A KEGG organism pathway
Organism: Aliarcobacter butzleri RM4018 (Prokaryotes > Bacteria > Campylobacterota > Aliarcobacter)

Reaction sequence 1
1. L-Aspartate => 4-Phospho-L-aspartate. ATP + L-Aspartate <=> ADP + 4-Phospho-L-aspartate (R00480, EC 2.7.2.4). Catalysed by aspartate kinase: lysC (Abu_1199).
2. 4-Phospho-L-aspartate => L-Aspartate 4-semialdehyde. L-Aspartate 4-semialdehyde + Orthophosphate + NADP+ <=> 4-Phospho-L-aspartate + NADPH + H+ (R02291, EC 1.2.1.11). Catalysed by aspartate-semialdehyde dehydrogenase: asd (Abu_1788).
3. L-Aspartate 4-semialdehyde <=> L-Homoserine. L-Homoserine + NAD+ <=> L-Aspartate 4-semialdehyde + NADH + H+ (R01773, EC 1.1.1.3). Catalysed by homoserine dehydrogenase: hom (Abu_0158). Alternatively: L-Homoserine + NADP+ <=> L-Aspartate 4-semialdehyde + NADPH + H+ (R01775, EC 1.1.1.3). Catalysed by homoserine dehydrogenase: hom.
4. L-Homoserine => O-Phospho-L-homoserine. ATP + L-Homoserine <=> ADP + O-Phospho-L-homoserine (R01771, EC 2.7.1.39). Catalysed by homoserine kinase: thrB (Abu_2041).
5. O-Phospho-L-homoserine => L-Threonine. O-Phospho-L-homoserine + H2O <=> L-Threonine + Orthophosphate (R01466, EC 4.2.3.1). Catalysed by threonine synthase: thrC (Abu_2067).

Reaction sequence 2
1. 3-Phospho-D-glycerate <=> 3-Phosphonooxypyruvate. 3-Phospho-D-glycerate + NAD+ <=> 3-Phosphonooxypyruvate + NADH + H+ (R01513, EC 1.1.1.95). Catalysed by D-3-phosphoglycerate dehydrogenase / 2-oxoglutarate reductase: serA (Abu_2048).
2. 3-Phosphonooxypyruvate <=> O-Phospho-L-serine. Reaction R04173. No gene of this genome is placed on this step.
3. O-Phospho-L-serine => L-Serine. O-Phospho-L-serine + H2O <=> L-Serine + Orthophosphate (R00582, EC 3.1.3.3). Catalysed by phosphoserine phosphatase: serB (Abu_0221).

Further reactions
  Glycine <=> L-Serine. 5,10-Methylenetetrahydrofolate + Glycine + H2O <=> Tetrahydrofolate + L-Serine (R00945, EC 2.1.2.1). Catalysed by glycine hydroxymethyltransferase: glyA1 (Abu_0653), glyA2 (Abu_1460).
  L-Serine => Pyruvate. L-Serine <=> Pyruvate + Ammonia (R00220, EC 4.3.1.19). Catalysed by threonine dehydratase: ilvA (Abu_2029).
  Dihydrolipoylprotein => Lipoylprotein. Dihydrolipoylprotein + NAD+ <=> Lipoylprotein + NADH + H+ (R03815, EC 1.8.1.4). Catalysed by dihydrolipoyl dehydrogenase: lpdA (Abu_1474).
  L-Threonine => 2-Oxobutanoate. L-Threonine <=> 2-Oxobutanoate + Ammonia (R00996, EC 4.3.1.19). Catalysed by threonine dehydratase: ilvA.
  L-Serine => Phosphatidylserine. CDP-diacylglycerol + L-Serine <=> CMP + Phosphatidylserine (R01800, EC 2.7.8.8). Catalysed by CDP-diacylglycerol---serine O-phosphatidyltransferase: pssA (Abu_1153).
  L-Serine => L-Tryptophan. L-Serine + Indoleglycerol phosphate <=> L-Tryptophan + D-Glyceraldehyde 3-phosphate + H2O (R02722, EC 4.2.1.20). Catalysed by tryptophan synthase alpha chain: trpA (Abu_1773); tryptophan synthase beta chain: trpB1 (Abu_0700), trpB2 (Abu_1295).
  2-Phospho-D-glycerate <=> 3-Phospho-D-glycerate (R01518, EC 5.4.2.12). Catalysed by 2,3-bisphosphoglycerate-independent phosphoglycerate mutase: pgm (Abu_1900).

Compounds on the map
CO2; Ammonia; Pyruvate; Glycine; Glyoxylate; L-Aspartate; L-Serine; L-Tryptophan; L-Cysteine; Tetrahydrofolate; 2-Oxobutanoate; Choline; 5,10-Methylenetetrahydrofolate; Hydroxypyruvate; L-Threonine; 3-Phospho-D-glycerate; Sarcosine; D-Glycerate; L-Homoserine; Creatine; 5-Aminolevulinate; L-Aspartate 4-semialdehyde; Methylglyoxal; Betaine aldehyde; Guanidinoacetate; 2-Phospho-D-glycerate; Betaine; D-Serine; 1,3-Diaminopropane; O-Phospho-L-serine; N,N-Dimethylglycine; O-Phospho-L-homoserine; [Protein]-S8-aminomethyldihydrolipoyllysine; Aminoacetone; Lipoylprotein; L-Cystathionine; Phosphatidylserine; Dihydrolipoylprotein; 4-Phospho-L-aspartate; (R)-1-Aminopropan-2-ol; 3-Phosphonooxypyruvate; L-2,4-Diaminobutanoate; L-2-Amino-3-oxobutanoic acid; L-Allothreonine; Ectoine; N(gamma)-Acetyldiaminobutyrate; 5-Hydroxyectoine; N(alpha)-Acetyl-L-2,4-diaminobutyrate

Name of this pathway: Glycine, serine and threonine metabolism - Aliarcobacter butzleri RM4018
KEGG pathway abu00260
Class: Metabolism > Amino acid metabolism

Serine is derived from 3-phospho-D-glycerate, an intermediate of glycolysis, and glycine is derived from serine. Threonine is an essential amino acid, which animals cannot synthesize. In bacteria and plants, threonine is derived from aspartate.

Modules complete in this genome
  Threonine biosynthesis, aspartate => homoserine => threonine (M00018)

Related pathways
  Glycolysis / Gluconeogenesis; Citrate cycle (TCA cycle); Purine metabolism; Alanine, aspartate and glutamate metabolism; Cysteine and methionine metabolism; Valine, leucine and isoleucine biosynthesis; Lysine biosynthesis; Arginine and proline metabolism; Cyanoamino acid metabolism; D-Amino acid metabolism; Glycerophospholipid metabolism; Pyruvate metabolism; Glyoxylate and dicarboxylate metabolism; Propanoate metabolism; Methane metabolism; Porphyrin metabolism; Sulfur metabolism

════

§ **Assignment**
Starting from the line that contains "Related pathways", transcribe each line to the end of the records above. Please add nothing.

§ **Answer section**
Related pathways
  Glycolysis / Gluconeogenesis; Citrate cycle (TCA cycle); Purine metabolism; Alanine, aspartate and glutamate metabolism; Cysteine and methionine metabolism; Valine, leucine and isoleucine biosynthesis; Lysine biosynthesis; Arginine and proline metabolism; Cyanoamino acid metabolism; D-Amino acid metabolism; Glycerophospholipid metabolism; Pyruvate metabolism; Glyoxylate and dicarboxylate metabolism; Propanoate metabolism; Methane metabolism; Porphyrin metabolism; Sulfur metabolism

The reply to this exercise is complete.